Goal of the exercise:
Please return exactly the lines from the one containing "Column: pancan.2018.0015.nxml--2011_Sample" through the end of the records, including both.
>>>>>
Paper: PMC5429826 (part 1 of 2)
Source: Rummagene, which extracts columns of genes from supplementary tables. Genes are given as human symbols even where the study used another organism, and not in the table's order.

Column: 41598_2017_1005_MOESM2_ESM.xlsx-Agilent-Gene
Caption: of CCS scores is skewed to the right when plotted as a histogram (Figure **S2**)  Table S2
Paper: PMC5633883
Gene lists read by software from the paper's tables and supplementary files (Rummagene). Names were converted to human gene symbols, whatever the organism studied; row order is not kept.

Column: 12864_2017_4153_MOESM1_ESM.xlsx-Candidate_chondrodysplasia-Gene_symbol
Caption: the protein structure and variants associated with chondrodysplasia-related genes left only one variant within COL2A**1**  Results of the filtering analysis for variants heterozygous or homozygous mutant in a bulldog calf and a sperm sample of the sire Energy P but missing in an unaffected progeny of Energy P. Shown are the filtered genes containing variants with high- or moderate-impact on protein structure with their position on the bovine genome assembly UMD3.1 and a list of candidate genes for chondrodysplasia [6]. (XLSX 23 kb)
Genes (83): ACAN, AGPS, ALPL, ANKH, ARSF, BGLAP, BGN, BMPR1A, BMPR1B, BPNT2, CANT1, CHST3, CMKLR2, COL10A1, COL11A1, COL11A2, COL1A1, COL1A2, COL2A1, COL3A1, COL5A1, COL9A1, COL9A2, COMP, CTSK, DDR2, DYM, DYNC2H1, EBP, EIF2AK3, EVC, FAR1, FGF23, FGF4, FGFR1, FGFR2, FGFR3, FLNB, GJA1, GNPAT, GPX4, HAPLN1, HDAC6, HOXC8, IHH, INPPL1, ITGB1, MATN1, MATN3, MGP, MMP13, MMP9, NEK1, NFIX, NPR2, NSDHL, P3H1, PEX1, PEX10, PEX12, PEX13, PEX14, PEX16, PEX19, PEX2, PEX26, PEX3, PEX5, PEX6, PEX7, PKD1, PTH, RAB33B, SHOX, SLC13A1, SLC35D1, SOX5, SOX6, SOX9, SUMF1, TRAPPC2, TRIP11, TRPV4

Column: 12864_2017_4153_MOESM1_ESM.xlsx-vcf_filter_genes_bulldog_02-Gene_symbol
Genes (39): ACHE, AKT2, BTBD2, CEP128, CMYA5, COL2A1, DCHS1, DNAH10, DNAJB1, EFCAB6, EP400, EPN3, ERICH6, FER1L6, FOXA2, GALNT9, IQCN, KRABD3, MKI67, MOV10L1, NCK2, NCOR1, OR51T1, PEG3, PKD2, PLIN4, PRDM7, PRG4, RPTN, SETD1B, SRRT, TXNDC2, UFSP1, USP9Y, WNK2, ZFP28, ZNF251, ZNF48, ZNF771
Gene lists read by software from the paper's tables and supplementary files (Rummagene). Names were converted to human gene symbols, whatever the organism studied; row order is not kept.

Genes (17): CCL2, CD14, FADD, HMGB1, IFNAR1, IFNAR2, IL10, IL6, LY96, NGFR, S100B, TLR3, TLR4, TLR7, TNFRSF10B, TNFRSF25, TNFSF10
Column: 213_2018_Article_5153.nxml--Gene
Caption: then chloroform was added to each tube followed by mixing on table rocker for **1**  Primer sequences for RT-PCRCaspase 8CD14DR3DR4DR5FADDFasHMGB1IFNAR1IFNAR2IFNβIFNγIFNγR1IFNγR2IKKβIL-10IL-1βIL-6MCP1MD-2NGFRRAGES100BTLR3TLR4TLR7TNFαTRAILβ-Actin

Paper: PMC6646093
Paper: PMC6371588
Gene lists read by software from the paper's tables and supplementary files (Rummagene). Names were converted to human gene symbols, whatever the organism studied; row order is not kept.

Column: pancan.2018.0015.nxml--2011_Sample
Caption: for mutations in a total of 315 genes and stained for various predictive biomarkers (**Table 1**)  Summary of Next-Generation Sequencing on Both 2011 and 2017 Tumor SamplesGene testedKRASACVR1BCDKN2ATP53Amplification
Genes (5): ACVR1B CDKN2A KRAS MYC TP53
<<<<<
Solution to the problem:
Column: pancan.2018.0015.nxml--2011_Sample
Caption: for mutations in a total of 315 genes and stained for various predictive biomarkers (**Table 1**)  Summary of Next-Generation Sequencing on Both 2011 and 2017 Tumor SamplesGene testedKRASACVR1BCDKN2ATP53Amplification
Genes (5): ACVR1B CDKN2A KRAS MYC TP53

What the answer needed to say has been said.